| TO DO |
Beginning with the first line of the material, set down each line exactly as written, up to and including the line with "Column: mmc1.pdf-10-Ndst2".

==============================

Paper: PMC12765292
Source: Rummagene, which extracts columns of genes from supplementary tables. Genes are given as human symbols even where the study used another organism, and not in the table's order.

Column: 13062_2025_Article_707.nxml-Table_1-Protein; 13062_2025_Article_707.nxml-Table_2-Protein
Genes (6): TRIM14, TRIM16, TRIM22, TRIM25, TRIM27, TRIM32
Gene lists read by software from the paper's tables and supplementary files (Rummagene). Names were converted to human gene symbols, whatever the organism studied; row order is not kept.

Genes (9): CD2AP, BIN1, CR1, ABCA7, CD33, EPHA1, MS4A6A, CLU, PICALM
Column: tp201150a.nxml--Gene
Caption: with the rate of disease progression after multiple testing corrections in our data set (**Table 2**)  Candidate variants identified from recent GWAS scans for AD susceptibilityaCLUPICALMCR1BIN1EPHA1CD33ABCA7MS4A6AMS4A6A/MS4A4ECD2AP

Paper: PMC3309471
Paper: PMC11490746
Source: Rummagene, which extracts columns of genes from supplementary tables. Genes are given as human symbols even where the study used another organism, and not in the table's order.

Column: mmc1.pdf-10-Ndst2
Genes (14): GLCE, HPSE, HS2ST1, HS3ST1, HS3ST2, HS3ST4, HS3ST5, HS3ST6, HS6ST1, HS6ST2, HS6ST3, IL10, IL1B, PTGES2

Column: mmc1.pdf-12-Ndst2
Genes (11): GLCE, HPSE, HS2ST1, HS3ST2, HS3ST3B1, HS3ST4, HS3ST5, HS3ST6, HS6ST1, HS6ST2, HS6ST3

==============================

| RESPONSE BOX |
Paper: PMC12765292
Source: Rummagene, which extracts columns of genes from supplementary tables. Genes are given as human symbols even where the study used another organism, and not in the table's order.

Column: 13062_2025_Article_707.nxml-Table_1-Protein; 13062_2025_Article_707.nxml-Table_2-Protein
Genes (6): TRIM14, TRIM16, TRIM22, TRIM25, TRIM27, TRIM32
Gene lists read by software from the paper's tables and supplementary files (Rummagene). Names were converted to human gene symbols, whatever the organism studied; row order is not kept.

Genes (9): CD2AP, BIN1, CR1, ABCA7, CD33, EPHA1, MS4A6A, CLU, PICALM
Column: tp201150a.nxml--Gene
Caption: with the rate of disease progression after multiple testing corrections in our data set (**Table 2**)  Candidate variants identified from recent GWAS scans for AD susceptibilityaCLUPICALMCR1BIN1EPHA1CD33ABCA7MS4A6AMS4A6A/MS4A4ECD2AP

Paper: PMC3309471
Paper: PMC11490746
Source: Rummagene, which extracts columns of genes from supplementary tables. Genes are given as human symbols even where the study used another organism, and not in the table's order.

Column: mmc1.pdf-10-Ndst2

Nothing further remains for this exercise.